Even from across the street, Johnny could
feel the heat wave hit him, was aware of a sliver of flying glass
shooting into his forearm, piercing his leather sleeve to embed
itself deeply in his flesh.

He didn't hesitate. Oblivious to his own
safety, he tore across Fifty-seventh Street, squeezing around the
bumpers of angrily honking cars, and leaping onto the hoods of
those which barricaded his way completely.

Above the shrieks and cries of the
pedestrians, rose a single primal scream:

'S-t-e-e-e-p-h-a-a-a-n-i-i-i-e-e-e . .
.'

 

 

TWENTY

 

 

Sitto da Veiga, Brazil • New York City

 

The de Veiga Pharmaceutical and Genetic
Research Centre was located deep in the Amazon rain forest.
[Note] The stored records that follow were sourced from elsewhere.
Tetradecanoylphorbol Acetate (part 1 of 18)
Homo sapiens, Comparative Toxicogenomics Database, MeSH D013755

Tetradecanoylphorbol Acetate results in increased expression of mRNA:
- APEX2, AURKA, BIRC5, BUB1B, CCNA2, CCNB2, CDC20, CDC25B, CKS2, CRY1, DUSP13B, FEN1, GTF2H4, KIF20B, KIF23, KIF2C, MAD1L1, MAD2L1, NCAPG, NEK2, NOLC1, NUSAP1, PAK3, PARP2, PBK, PLK1, POLE2, PTTG1, RAD51AP1, RAD51C, RBBP8, RBX1, RFC4, RFC5, SHC1, SMC4, SPAG5, TPX2, TYMS, ZWINT (PMID 19031421)
- CD69, CD83, DNAJB9, DUSP2, EGR2, EIF4A1, FOSB, GPR3, GPR84, IER2, IER3, JUNB, LDLR, MCL1, NFKBIA, NFKBIZ, PPP1R15A, RGS16, SGK1, SNHG3, SNORA33, SNORA73B, SNORD51, ZC3H12A, ZFP36 (PMID 31068361)
- BMP2, CDKN1A, DAPK1, GADD45A, HBEGF, MAP3K14 (PMID 10910055)
- BIK, GCNT3, GPAT3, LIF, SQSTM1 (PMID 26198647)
- GCLM, HMOX1, NFE2L2, NQO1, TXN (PMID 24632381)
- CXCR1, IL1A, IL1R1, IL1R2 (PMID 21045076)
- CD68, NR1H2, NR1H3 (PMID 31011801)
- DUSP1, FKBP5, MT2A (PMID 20858459)
- FN1, ITGA5, S100A4 (PMID 24211529)
- FOS, ICAM1, JUN (PMID 10484327)
- HMGCR, HMGCS1, PPARG (PMID 12044893)
- IL13, IL4, IL6 (PMID 10428506)
- SPRR1A, SPRR1B, TGM1 (PMID 11485391)
- BCL2A1, CCND1 (PMID 20438634)
- CD14, ITGAM (PMID 34506768)
- CD36, MSR1 (PMID 16484594)
- CYBB, NCF1 (PMID 9794432)
- ESR1, ESR2 (PMID 20559769)
- MIR125B1, MIR155 (PMID 33268675)
- MMP1, MMP3 (PMID 16176868)
- PDGFA, PDGFB (PMID 10352363)
- RAC1, SEM1 (PMID 18922899)
- S100A8, S100A9 (PMID 1733233)
- TNF, TYMP (PMID 14573775)
- TNFRSF8, TNFSF8 (PMID 9933429)
- ACE (PMID 15071347)
- AHR (PMID 9706865)
- BIRC3 (PMID 14527959)
- BSG (PMID 16860414)
- CCL2 (PMID 16376386)
- CLDN4 (PMID 19945525)
- CXCL8 (PMID 12765200)
- CYBA (PMID 11172467)
- EGR1 (PMID 10739673)
- F3 (PMID 9974427)
- FGG (PMID 2440878)
- FLT1 (PMID 19205902)
- GATA2 (PMID 14757314)
- GCLC (PMID 18154958)
- GRN (PMID 16873554)
- GSTP1 (PMID 15313406)
- GZMB (PMID 20883105)
- HGF (PMID 15802798)
- HPGD (PMID 11237475)
- HRH1 (PMID 23333628)
- IFNG (PMID 18541274)
- IL11 (PMID 22138297)
- IL12B (PMID 15614042)
- IL2 (PMID 16055081)
- IL33 (PMID 35717073)
- IL5 (PMID 16116958)
- ITGA2 (PMID 17669516)
- IVL (PMID 17148446)
- LMO2 (PMID 7544155)
- LRP1 (PMID 15910848)
- MIR146A (PMID 30090394)
- MMP13 (PMID 19656660)
- MMP14 (PMID 20152819)
- MMP2 (PMID 17498959)
- MMP21 (PMID 16984259)
- MMP7 (PMID 8798622)
- MMP9 (PMID 10569804)
- MUC5AC (PMID 25590691)
- MYC (PMID 2558650)
- NLRP3 (PMID 23937860)
- NOS2 (PMID 20004183)
- NR4A1 (PMID 12376465)
- OLR1 (PMID 23386263)
- OPRM1 (PMID 11901219)
- PTGS2 (PMID 10783318)
- SERPINB2 (PMID 8631129)
- SERPINB9 (PMID 12177049)
- SLC7A11 (PMID 17200146)
- SOD2 (PMID 10601319)
- SPP1 (PMID 11426586)
- STS (PMID 31217279)
- TERF2 (PMID 26330309)
- TFF1 (PMID 22643241)
- TIMP1 (PMID 11414687)
- TNFAIP3 (PMID 15451058)
- TPD52 (PMID 21873647)
- TRPV1 (PMID 36847817)
- TSLP (PMID 18049884)
- TSPO (PMID 22205965)
- TXNRD1 (PMID 12949356)
- VDR (PMID 20006981)
- VEGFA (PMID 19910455)

Tetradecanoylphorbol Acetate results in increased expression of protein:
- BCL2, CDK2, CDK4, CDK6, S100A6, S100A9 (PMID 24073338)
- FOSB, FOSL1, FOSL2, JUN, JUNB, JUND (PMID 17148446)
- CCNA2, CCND3, CCNE1, IL2RA (PMID 12421932)
- CD69, IL2, MYC, TFRC (PMID 12749906)
- MMP1, MMP13, MMP3, NOS2 (PMID 20004183)
- ARL6IP5, CD14, ITGAM (PMID 16430862)
- BGLAP, PTK2, RUNX2 (PMID 37562720)
- CDH2, SNAI1, VIM (PMID 25656647)
- CXCL8, IL1B, TNF (PMID 12812920)
- E2F4, ERBB2, MAP1LC3B (PMID 20479004)
- BAK1, BCL2L1 (PMID 11139146)
- CD34, RAC1 (PMID 18922899)
- CD9, ITGB3 (PMID 10910098)
- CYP1A1, NQO1 (PMID 24481452)
- EGF, EGFR (PMID 19447859)
- IL12RB1, IL12RB2 (PMID 11441113)
- IL1RN, TNFRSF1B (PMID 10072544)
- MAPK1, MAPK3 (PMID 19375915)
- MMP2, MMP9 (PMID 10569804)
- MPO, TLR4 (PMID 26187476)
- NFKB1, RELA (PMID 17498959)
- ADAM17 (PMID 23774263)
- AHR (PMID 9706865)
- ATP7A (PMID 19205902)
- BSG (PMID 16860414)
- CCND1 (PMID 21375462)
- CD28 (PMID 11465111)
- CD36 (PMID 23386263)
- CD40LG (PMID 11297035)
- CD68 (PMID 25128825)
- CD80 (PMID 30218697)
- CDKN1A (PMID 15735102)
- CHUK (PMID 21035309)
- CTNNB1 (PMID 25124862)
- CYP2E1 (PMID 8798623)
- EGR1 (PMID 10739673)
- EIF4G2 (PMID 18491231)
- F3 (PMID 18289624)
- FOS (PMID 17114644)
- FUT4 (PMID 26036281)
- GDF15 (PMID 23996089)
- GJA1 (PMID 10633228)
- GP1BA (PMID 20523355)
- GPX1 (PMID 10432307)
- GYPA (PMID 14769215)
- HGF (PMID 15802798)
- ICAM1 (PMID 10484327)
- IL10 (PMID 15502056)
- IL6 (PMID 24951586)
- ITGA2B (PMID 10428506)
- ITGB2 (PMID 16393473)
- LDLR (PMID 29499335)
- LPL (PMID 18435438)
- LRP1 (PMID 15910848)
- MMP14 (PMID 20152819)
- MUC5AC (PMID 24290472)
- NCF1 (PMID 11172467)
- NOS2 (PMID 15016631)
- PLAT (PMID 8018658)
- PPARG (PMID 16945329)
- PPBP (PMID 15316029)
- PTGS2 (PMID 15843042)
- RNF187 (PMID 25851810)
- ROCK1 (PMID 24760326)
- SELE (PMID 8780174)
- SERPINB2 (PMID 8631129)
- SERPINB9 (PMID 12177049)
- SOCS3 (PMID 23782265)
- SOD1 (PMID 20831825)
- SOD2 (PMID 15330761)
- SPP1 (PMID 17360982)
- TIMP2 (PMID 19969058)
- TLR2 (PMID 28720485)
- TNFRSF1A (PMID 9870925)
- VDR (PMID 9348195)
- YY1 (PMID 32363662)

Tetradecanoylphorbol Acetate results in increased phosphorylation of protein:
- EIF4E, EIF4EBP1, MAPK1, MAPK3, MKNK1 (PMID 12781867)
- MAPK14, MAPK8, MAPK9 (PMID 16838270)
- AKT1, RELA (PMID 20438634)
- CDC25C, ELK1 (PMID 21375462)
- CHUK, IKBKB (PMID 26220752)
- MAP2K1, MAP2K2 (PMID 20479004)
- STAT3, STAT5A (PMID 20523355)
- ADRB2 (PMID 14722251)
- BRAF (PMID 17114644)
- CAMK1 (PMID 20590612)
- CDH5 (PMID 24211779)
- CORO1B (PMID 16027158)
- CREB1 (PMID 10601319)
- GJA1 (PMID 11711124)
- GRPR (PMID 29669290)
- HSPB1 (PMID 7541446)
- JUN (PMID 10484327)
- LCP1 (PMID 14769871)
- MTOR (PMID 31068361)
- NCF1 (PMID 7575484)
- NFKBIA (PMID 16376386)
- PLEK (PMID 8928743)
- PRKCA (PMID 20152819)
- PRKCB (PMID 24672638)
- PRKCD (PMID 15707588)
- PRKD1 (PMID 37562720)
- PRKD2 (PMID 24634417)
- PTK2 (PMID 10537051)
- RB1 (PMID 12421932)
- RPS6KB1 (PMID 30696844)
- SRC (PMID 28527916)
- TP53 (PMID 8076368)

Tetradecanoylphorbol Acetate results in increased activity of protein:
- CREB1, ELK1 (PMID 18791200)
- FOXO3, PRKCA (PMID 21705328)
- MAPK1, MAPK3 (PMID 11728381)
- MAPKAPK2, MKNK1 (PMID 9545260)
- MMP2, MMP9 (PMID 10455257)
- PPARG, PRKCG (PMID 15707588)
- CDK2 (PMID 12421932)
- CHUK (PMID 15498850)
- DIO3 (PMID 16935842)
- GATA1 (PMID 14623254)
- HDC (PMID 10428506)
- IKBKB (PMID 20584749)
- JUN (PMID 1730747)
- MAPK14 (PMID 12781867)
- MPO (PMID 11529688)
- NFE2L2 (PMID 20438634)
- NFKB1 (PMID 17767925)
- NOS2 (PMID 15016631)
- ODC1 (PMID 10517978)
- PARP1 (PMID 2120135)
- PRKCD (PMID 23288142)
- PRKCE (PMID 14975926)
- PRKCH (PMID 16832347)
- PTGS2 (PMID 9705326)
- RELA (PMID 16174796)
- SOD2 (PMID 12161520)
- SP1 (PMID 15978937)
- SPI1 (PMID 18418899)
- TNFAIP3 (PMID 15451058)
- TYMP (PMID 14573775)

Tetradecanoylphorbol Acetate results in decreased expression of mRNA:
- BACH1, CEBPB, IRF4 (PMID 33268675)
- PDCD4, TNFAIP3, TPD52 (PMID 21873647)
- AKR1C2, ASF1A (PMID 26198647)
- CNN1, TAGLN (PMID 15380616)
- POT1, TERT (PMID 26330309)
- ABCB4 (PMID 11331069)
- ABCC4 (PMID 19142964)
- AKR1B10 (PMID 25463304)
- ALAS1 (PMID 15797241)
- ALB (PMID 24211529)
- CALR (PMID 19031421)
- CD36 (PMID 12664607)
- CDK4 (PMID 15978937)
- CX3CL1 (PMID 19850645)
- CYP11B2 (PMID 15666830)
- DCT (PMID 15892717)
- ESR1 (PMID 9706865)
- GFI1 (PMID 16888099)
- GSTP1 (PMID 14623254)
- IL10 (PMID 15614042)
- IL5RA (PMID 8049355)
- MYC (PMID 10739673)
- TRAF6 (PMID 30090394)
- TRPA1 (PMID 36847817)
- UHRF1 (PMID 15964557)

Tetradecanoylphorbol Acetate results in decreased expression of protein:
- CCNA2, CCND1, PRKCD, PRKCG (PMID 15949478)
- CASP3, CASP9, SOD1 (PMID 24073338)
- ESR1, ESR2 (PMID 10633228)
- NFKBIA, PRKCA (PMID 15330761)
- PRKCB, PRKCE (PMID 18313772)
- ABCC1 (PMID 15517594)
- AKR1B10 (PMID 25463304)
- BCL2 (PMID 11139146)
- CDH1 (PMID 25656647)
- CDKN1B (PMID 12421932)
- CNN1 (PMID 15380616)
- EPHX1 (PMID 24704207)
- GPX4 (PMID 10432307)
- GSTP1 (PMID 14623254)
- GYPA (PMID 20523355)
- MME (PMID 16997790)
- TFRC (PMID 30218697)
- TNFRSF1A (PMID 11882518)
- TP53 (PMID 10910098)
- TRAF6 (PMID 30090394)
- UHRF1 (PMID 15964557)

Tetradecanoylphorbol Acetate affects the localization of protein:
- PRKCA, PRKCB, PRKCD, PRKCZ (PMID 15976015)
- ITGAL, ITGB2, NCAM1 (PMID 20883105)
- NFKB1, REL, RELA (PMID 16376386)
- ARF1, ARF6 (PMID 10931844)
- NCF1, NCF2 (PMID 11246141)
- AHR (PMID 24481452)
- BIRC2 (PMID 15187025)
- CTSG (PMID 25980585)
- FOS (PMID 20152819)
- JUN (PMID 20590612)
- NR4A1 (PMID 12376465)
- PLCB2 (PMID 9295281)
- PRKCE (PMID 14975926)
- PRKCG (PMID 19447859)
- PRKD1 (PMID 21705328)
- PROCR (PMID 23774263)
- STAT3 (PMID 30133131)
- SYNCRIP (PMID 19331829)

Tetradecanoylphorbol Acetate results in increased secretion of protein:
- IL10, IL1B, IL5, IL6 (PMID 16374615)
- CCL2, CXCL8 (PMID 16376386)
- IFNG, IL4 (PMID 12755381)
- MMP2, PLAU (PMID 15962302)
- APLP2 (PMID 16279945)
- CTSG (PMID 25980585)
- FGF2 (PMID 11874475)
- FLT1 (PMID 22197494)
- FN1 (PMID 15086456)
- IL2 (PMID 12421932)
- IL2RA (PMID 8586487)
- MMP9 (PMID 12745093)
- MPO (PMID 16601795)
- MUC5AC (PMID 24290472)
- PLAT (PMID 3119194)
- SDC1 (PMID 26852939)
- SERPINE1 (PMID 35001170)
- TNF (PMID 19135038)
- TSLP (PMID 18049884)
- VEGFA (PMID 11214823)

Tetradecanoylphorbol Acetate results in increased expression of protein modified form:
- PRKCA, PRKCZ, PRKD1 (PMID 16532021)
- NFKB1, RELA (PMID 34626302)
- JUN (PMID 17360982)
- MMP2 (PMID 31545954)
- PROCR (PMID 26298005)
- RAC1 (PMID 28527916)
- RB1 (PMID 9348195)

A small
self-sustaining city unto itself, it even had a name, Sftto da
Veiga. The main building was a ten-storey pyramid sheathed with
solar mirrors, which, on clear days, and in the reflection of the
equatorial sun, sent a brilliant square shaft of light up into the
sky. Clustered around this central monument, like minor temples,
were various geometrically shaped, mirror-sheathed research
buildings, toxicology laboratories, storage and drug manufacturing
facilities, apartments for the small army of resident chemists,
biochemists, pathologists, and parasitologists, a power plant, a
hospital, a school, a gym, and even a mini-mall, all connected by
tentacles of enclosed, air-conditioned solar-glass walkways. There
was a single paved road, which ended a mile away at a private
airstrip with a runway long enough to accommodate jumbo jets.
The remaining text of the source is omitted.